Après avoir analysé les exigences requises, le Tribunal conclut que celles-ci ne justifient pas, pour garantir la sécurité de l’employé et d’autrui, qu’un candidat soit questionné de manière discriminatoire sur des problèmes de santé. Ainsi, selon le Tribunal, les questions d’ordre général portant sur la présence de tout type de limitations fonctionnelles, ainsi que les questions portant sur les antécédents personnels à l’exception des yeux, de maladie du système nerveux ou musculaire et finalement les questions portant sur sa consommation de drogue et alcool étaient discriminatoires au sens des articles 10 et 18.1 de la Charte.
Le Tribunal est d’avis que les exigences du poste convoité doivent être examinées en tenant compte de la nature des risques encourus dans l’exécution de ce travail. En l’espèce, le Tribunal estime que les risques reliés à la nature du travail de technicien se distingue d’un poste qui pourrait justifier une norme de sécurité accrue pour la protection du public comme chez les chauffeurs d’autobus, par exemple.

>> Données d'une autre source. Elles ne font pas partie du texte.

abscisic acid biosynthesis

Organism: Trifolium pratense
Source: RedcloverCyc enzyme list, placed on PMN pathways by enzyme name (computationally predicted pathway/genome database)

Reactions in order:
1. violaxanthin => trans-neoxanthin (EC 5.3.99.9; RXN1F-155)
   enzyme: neoxanthin synthase, encoded by TP57577_TGAC_V2_GENE32451, TP57577_TGAC_V2_GENE9726
2. trans-neoxanthin => 9'-cis-neoxanthin (EC 5.2.1; RXN-8074)
   no enzyme is linked to this step in the database
3. 9'-cis-neoxanthin + dioxygen => 2-cis,4-trans-xanthoxin + (3S,5R,6R)-3,5-dihydroxy-6,7-didehydro-5,6-dihydro-12'-apo-β-caroten-12'-al (EC 1.13.11.51; RXN-698)
   enzyme: 9-cis-epoxycarotenoid dioxygenase, encoded by TP57577_TGAC_V2_GENE1375, TP57577_TGAC_V2_GENE29761, TP57577_TGAC_V2_GENE1382, TP57577_TGAC_V2_GENE5264, TP57577_TGAC_V2_GENE35821, TP57577_TGAC_V2_GENE10772, TP57577_TGAC_V2_GENE39585
4. 2-cis,4-trans-xanthoxin + NAD+ => (+)-cis-abscisic aldehyde + NADH + H+ (EC 1.1.1.288; 1.1.1.288-RXN)
   enzyme: xanthoxin dehydrogenase, encoded by TP57577_TGAC_V2_GENE3305, TP57577_TGAC_V2_GENE17460, TP57577_TGAC_V2_GENE3867, TP57577_TGAC_V2_GENE18672
5. (+)-cis-abscisic aldehyde + H2O + dioxygen => H+ + 2-cis-abscisate + hydrogen peroxide (EC 1.2.3.14; 1.2.3.14-RXN)
   no enzyme is linked to this step in the database

Genes (13): TP57577_TGAC_V2_GENE32451, TP57577_TGAC_V2_GENE9726, TP57577_TGAC_V2_GENE1375, TP57577_TGAC_V2_GENE29761, TP57577_TGAC_V2_GENE1382, TP57577_TGAC_V2_GENE5264, TP57577_TGAC_V2_GENE35821, TP57577_TGAC_V2_GENE10772, TP57577_TGAC_V2_GENE39585, TP57577_TGAC_V2_GENE3305, TP57577_TGAC_V2_GENE17460, TP57577_TGAC_V2_GENE3867, TP57577_TGAC_V2_GENE18672

Identifier: PWY-695
Synonyms: ABA synthesis
Pathway class: Abscisic Acid Biosynthesis
Linked pathways: 2-cis-abscisate -> abscisic acid degradation to phaseic acid -> abscisic acid degradation by glucosylation
Expected taxonomic range: Embryophyta
Evidence in the reference record: experimental
References: PMID 15862093, 12692318

Summary (from the reference record of this pathway):
Abscisic acid was initially thought to induce abscission of leaves. Now, however, abscission is known to be regulated by ethylene. Accumulation of ABA during seed development has been associated with maturation of the seed, development of desiccation tolerance and suppression of vivipary. Rapid increases of ABA has also been linked to water stress-induced closure of stomata. (Buchanan et al, Biochemistry and Molecular Biology of Plants).
Fulvivirga lutea S481
=====================

Carbohydrate-active enzymes of this genome, by CAZy family (locus or protein name [GenBank protein]).
Taxonomy ID: 2810512
Lineage: cellular organisms; Bacteria; Pseudomonadati; FCB group; Bacteroidota/Chlorobiota group; Bacteroidota; Cytophagia; Cytophagales; Fulvivirgaceae; Fulvivirga
Glycoside Hydrolases (GH) in 25 proteins; GlycosylTransferases (GT) in 58 proteins; Carbohydrate Esterases (CE) in 3 proteins; Carbohydrate-Binding Modules (CBM) in 9 proteins

GH3 (3): JR347_12530 [QSE99388.1]; JR347_17480 [QSE97352.1]; JR347_02660 [QSE98001.1]
GH13 (3): JR347_11490 (fragment) [QSE96234.1]; JR347_10625 (PulA) [QSE96070.1]; JR347_16260 [QSE97125.1]
GH15 (1): JR347_11350 [QSE96207.1]
GH16 (2): JR347_17940 [QSE97436.1]; JR347_12545 [QSE99390.1]
GH17 (3): JR347_12525 [QSE96429.1]; JR347_12510 [QSE96426.1]; JR347_12515 [QSE96427.1]
GH23 (2): JR347_00170 [QSE97539.1]; JR347_04380 [QSE98322.1]
GH23+CBM50+CBM50 (1): JR347_18245 [QSE97494.1]
GH23+CBM50+CBM50+CBM50 (1): JR347_00690 [QSE97636.1]
GH30 (1): JR347_12520 [QSE96428.1]
GH31 (3): JR347_15560 [QSE96994.1]; JR347_08770 [QSE99165.1]; JR347_11495 [QSE96235.1]
GH57 (1): JR347_08760 [QSE99163.1]
GH113 (1): JR347_12200 [QSE96368.1]
GH149 (1): JR347_12535 [QSE99389.1]
GT1 (2): JR347_13270 [QSE96563.1]; JR347_06190 [QSE98666.1]
GT2 (17): JR347_16600 [QSE97190.1]; JR347_18130 [QSE97472.1]; JR347_01645 [QSE97819.1]; JR347_00950 (fragment) [QSE97686.1]; JR347_10335 [QSE96015.1]; JR347_09775 [QSE95908.1]; JR347_18135 [QSE97473.1]; JR347_04825 [QSE98404.1]; JR347_02705 [QSE99309.1]; JR347_04790 [QSE98397.1]; JR347_16520 [QSE97174.1]; JR347_09390 [QSE99280.1]; JR347_13085 [QSE96529.1]; JR347_16535 [QSE97177.1]; JR347_09780 [QSE95909.1]; JR347_12245 [QSE96377.1]; JR347_04850 [QSE98409.1]
GT2+GT45 (1): JR347_04835 [QSE98406.1]
GT3 (1): JR347_08775 [QSE99166.1]
GT4 (16): JR347_05065 [QSE98450.1]; JR347_04845 [QSE98408.1]; JR347_17485 (BshA) [QSE97353.1]; JR347_17795 [QSE97409.1]; JR347_04795 [QSE98398.1]; JR347_14515 [QSE96796.1]; JR347_08765 [QSE99164.1]; JR347_05035 [QSE98444.1]; JR347_05045 [QSE98446.1]; JR347_12255 [QSE96379.1]; JR347_03690 [QSE98193.1]; JR347_05050 [QSE98447.1]; JR347_14555 [QSE96804.1]; JR347_16570 [QSE97184.1]; JR347_14535 [QSE96800.1]; JR347_16560 [QSE97182.1]
GT4+GT2 (1): JR347_04815 [QSE98402.1]
GT5 (1): JR347_05885 (fragment) [QSE98608.1]
GT9 (2): JR347_12240 [QSE96376.1]; JR347_09985 [QSE95950.1]
GT19 (1): JR347_17130 (LpxB) [QSE97285.1]
GT20 (1): JR347_11345 [QSE96206.1]
GT28 (1): JR347_08145 (MurG) [QSE99043.1]
GT30 (1): JR347_00940 [QSE97684.1]
GT51 (3): JR347_17605 [QSE97375.1]; JR347_16035 (PbpC) [QSE97083.1]; JR347_04500 [QSE98343.1]
GT119 (2): JR347_01545 (RodA) [QSE97800.1]; JR347_08140 [QSE99042.1]
GT121 (1): JR347_04800 [QSE98399.1]
GTnc (5): JR347_13830 [QSE96667.1]; JR347_09885 [QSE95930.1]; JR347_05015 [QSE98440.1]; JR347_16595 [QSE97189.1]; JR347_13260 [QSE96561.1]
CE4 (1): JR347_16525 [QSE97175.1]
CE11 (1): JR347_08420 [QSE99097.1]
CE14 (1): JR347_13375 (Bshb1) [QSE96584.1]
CBM48+GH13 (1): JR347_08755 [QSE99162.1]
CBM50+CBM50+CBM50 (1): JR347_08295 [QSE99073.1]
CBM98+CBM48+GH13 (1): JR347_11530 [QSE96242.1]
CBM102+CBM102+CBM102 (1): JR347_17950 [QSE97438.1]
CBM102+CBMnc+CBMnc (1): JR347_12540 [QSE96430.1]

Pour tout ce qui précède, le Tribunal conclut que le processus de sélection auquel a dû se soumettre le plaignant a porté atteinte de façon discriminatoire à son droit à l’intégrité, à la sauvegarde de sa dignité et au respect de sa vie privée. La STM est condamnée à verser au candidat approximativement 42 000$ à titre de dommage-intérêts matériels pour compenser sa perte salariale découlant du fait qu’il n’a pu occuper le poste et 10 000$ à titre de dommage-intérêts moraux pour compenser l’atteinte à sa dignité et à sa vie privée.